> **INSTRUCTIONS TO FOLLOW**:
Look below and pull out each line with the word "Protein".

Start of Block

One subsystem of EMBL GEMs Domibacillus aminovorans DSM 4337, a genome-scale metabolic model of Domibacillus aminovorans DSM 4337: 12 reactions and 11 genes.
The model file names no subsystems; reactions are grouped by the subsystem or pathway that their identifiers have in BiGG, VMH, KEGG or MetaCyc.

1. Alkaline phosphatase  Dihydroneopterin, EC 3.1.3.1
   2-Amino-4-hydroxy-6-(erythro-1,2,3-trihydroxypropyl)dihydropteridine triphosphate + 3 H2O -> Dihydroneopterin + 2 H+ + 3 Phosphate  (cytosol)
   Genes: WP_018393466.1

2. Dihydrofolate reductase
   7,8-Dihydrofolate + Nicotinamide adenine dinucleotide phosphate <-> Nicotinamide adenine dinucleotide phosphate - reduced + Folate  (cytosol)
   Genes: WP_082860576.1

3. Glycolaldehyde dehydrogenase, EC 1.2.1.21
   Glycolaldehyde + H2O + Nicotinamide adenine dinucleotide -> Glycolate + 2 H+ + Nicotinamide adenine dinucleotide - reduced  (cytosol)
   Genes: WP_018394405.1 or WP_063975242.1

4. 2-amino-4-hydroxy-6-hydroxymethyldihydropteridine diphosphokinase
   ATP + 2 Amino 4 hydroxy 6 hydroxymethyl 7 8 dihydropteridine -> AMP + H+ + 2 Amino 4 hydroxy 6 hydroxymethyl 7 8 dihydropteridine diphosphate  (cytosol)
   Genes: WP_018395122.1

5. Dihydropteroate synthase, EC 2.5.1.15
   4-Aminobenzoate + 2 Amino 4 hydroxy 6 hydroxymethyl 7 8 dihydropteridine diphosphate -> Dihydropteroate + Diphosphate  (cytosol)
   Genes: WP_018395120.1

6. Methylenetetrahydrofolate dehydrogenase (NADP), EC 1.5.1.5
   5,10-Methylenetetrahydrofolate + Nicotinamide adenine dinucleotide phosphate <-> 5,10-Methenyltetrahydrofolate + Nicotinamide adenine dinucleotide phosphate - reduced  (cytosol)
   Genes: WP_018393884.1

7. Methenyltetrahydrofolate cyclohydrolase, EC 3.5.4.9
   H2O + 5,10-Methenyltetrahydrofolate <-> 10-Formyltetrahydrofolate + H+  (cytosol)
   Genes: WP_018393884.1

8. Formyltetrahydrofolate deformylase, EC 3.5.1.10
   10-Formyltetrahydrofolate + H2O -> Formate + H+ + 5,6,7,8-Tetrahydrofolate  (cytosol)
   Genes: WP_018394926.1

9. Formate-tetrahydrofolate ligase, EC 6.3.4.3
   ATP + Formate + 5,6,7,8-Tetrahydrofolate -> 10-Formyltetrahydrofolate + ADP + Phosphate  (cytosol)
   Genes: WP_018393884.1

10. Tetrahydrofolate aminomethyltransferase, EC 2.1.2.10
   H2O + 5,10-Methenyltetrahydrofolate -> 5-Formyltetrahydrofolate + H+  (cytosol)
   Genes: WP_018392060.1

11. 5 formethyltetrahydrofolate cyclo ligase, EC 6.3.3.2
   5-Formyltetrahydrofolate + ATP -> ADP + 5,10-Methenyltetrahydrofolate + Phosphate  (cytosol)
   Genes: WP_018393927.1

12. 5 10 methylenetetrahydrofolatereductase  NADPH, EC 1.5.1.20
   2 H+ + 5,10-Methylenetetrahydrofolate + Nicotinamide adenine dinucleotide phosphate - reduced -> 5-Methyltetrahydrofolate + Nicotinamide adenine dinucleotide phosphate  (cytosol)
   Genes: WP_063975526.1

Genes: WP_018393466.1, WP_082860576.1, WP_018395120.1, WP_018393927.1, WP_018394926.1, WP_018393884.1, WP_018394405.1, WP_063975242.1, WP_018395122.1, WP_063975526.1, WP_018392060.1

Subsystem: Folate Metabolism
MapMan bin: Protein biosynthesis > ribosome biogenesis > rRNA biosynthesis > ITS1 rRNA removal > pre-rRNA processing endonuclease (NOB1)
Species: Lotus japonicus
Database: MapMan bin assignment (PLAZA 5.0)
Identifier: 17.1.1.8.3
Parent terms: is a Protein biosynthesis > ribosome biogenesis > rRNA biosynthesis > ITS1 rRNA removal

Genes assigned to this bin (1):
- Lj4g0017456
Organism: Candidatus Thiodiazotropha CDECU1, genome GCF_963455295.1 (Gammaproteobacteria); 6 of 11 orthologous groups of one pathway present.

- Gnl, Gluconolactonase (COG3386; EC 3.1.1.17): R2K28_RS07850 (WP_316368966.1, 434 aa)
  D-glucono-1,5-lactone + H2O = D-gluconate + H(+)
- GntK, Gluconate kinase (COG3265; EC 2.7.1.12): R2K28_RS07850 (WP_316368966.1, 434 aa)
  D-gluconate + ATP = 6-phospho-D-gluconate + ADP + H(+)
- GntF, Gluconate kinase (COG1070; EC 2.7.1.12): R2K28_RS11460 (WP_316364463.1, 435 aa)
  D-gluconate + ATP = 6-phospho-D-gluconate + ADP + H(+)
- CutA, Glyceraldehyde dehydrogenase large chain (COG1529; EC 1.2.99.8): R2K28_RS17685 (WP_316366534.1, 729 aa)
  D-glyceraldehyde + A + H2O = (R)-glycerate + AH2 + H(+)
- CutC, Glyceraldehyde dehydrogenase small chain (COG2080; EC 1.2.99.8): R2K28_RS17690 (WP_316366536.1, 159 aa)
  D-glyceraldehyde + A + H2O = (R)-glycerate + AH2 + H(+)
- GckA, Glycerate 2-kinase (COG2379; EC 2.7.1.165): R2K28_RS03770 (WP_316368067.1, 414 aa)
  (R)-glycerate + ATP = (2R)-2-phosphoglycerate + ADP + H(+)
Not found in this genome: Gdh (COG1063), Gld (COG2303), Gad (COG4948), CutB (COG1319), GarK (COG1929)

Pathway or system: Non-phosphorylated Entner-Doudoroff pathway.
Organism: Odoribacter splanchnicus DSM 20712, genome GCF_000190535.1 (Bacteroidota); 3 of 5 orthologous groups of one pathway present.

- XapA, Purine nucleoside phosphorylase (COG0005; EC 2.4.2.1): ODOSP_RS15570 (WP_013613255.1, 274 aa)
- HptA, Hypoxanthine-guanine phosphoribosyltransferase (COG0634; EC 2.4.2.8): ODOSP_RS10515 (WP_013612291.1, 179 aa)
- Hpt1, Hypoxanthine phosphoribosyltransferase (COG2236; EC  2.4.2.8;EC 2.4.2.22): ODOSP_RS15425 (WP_013613227.1, 135 aa)
Not found in this genome: DeoD (COG0813), Apt (COG0503)

Pathway or system: Purine salvage.
Organism: Marnyiella aurantia CX-624, genome GCF_014041915.1 (Bacteroidota); 3 of 5 orthologous groups of one pathway present.

- DeoD, Purine-nucleoside phosphorylase (COG0813; EC 2.4.2.1): H1R16_RS09355 (WP_181886851.1, 235 aa)
- Apt, Adenine/guanine phosphoribosyltransferases (COG0503; EC 2.4.2.7): H1R16_RS07975 (WP_181887105.1, 177 aa)
- HptA, Hypoxanthine-guanine phosphoribosyltransferase (COG0634; EC 2.4.2.8): H1R16_RS05120 (WP_181887732.1, 184 aa)
Not found in this genome: XapA (COG0005), Hpt1 (COG2236)

Pathway or system: Purine salvage.
Purine salvage in Synechocystis PCC 6803

Genome GCF_000009725.1 (Cyanobacteriota); 2 of 5 orthologous groups present.

- XapA, Purine nucleoside phosphorylase (COG0005; EC 2.4.2.1): SGL_RS12240 (WP_010873193.1, 326 aa)
- Apt, Adenine/guanine phosphoribosyltransferases (COG0503; EC 2.4.2.7): SGL_RS09235 (WP_010872626.1, 172 aa)
Not found in this genome: DeoD (COG0813), HptA (COG0634), Hpt1 (COG2236)
Purine salvage in Dermacoccus nishinomiyaensis M25

Genome GCF_000725405.1 (Actinomycetota); 3 of 5 orthologous groups present.

- XapA, Purine nucleoside phosphorylase (COG0005; EC 2.4.2.1): HX89_RS10190 (WP_038569015.1, 278 aa)
- Apt, Adenine/guanine phosphoribosyltransferases (COG0503; EC 2.4.2.7): HX89_RS06580 (WP_038567957.1, 176 aa)
- HptA, Hypoxanthine-guanine phosphoribosyltransferase (COG0634; EC 2.4.2.8): HX89_RS12195 (WP_038571717.1, 183 aa)
Not found in this genome: DeoD (COG0813), Hpt1 (COG2236)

End of Block

> **EXERCISE ANSWER**:
MapMan bin: Protein biosynthesis > ribosome biogenesis > rRNA biosynthesis > ITS1 rRNA removal > pre-rRNA processing endonuclease (NOB1)
Parent terms: is a Protein biosynthesis > ribosome biogenesis > rRNA biosynthesis > ITS1 rRNA removal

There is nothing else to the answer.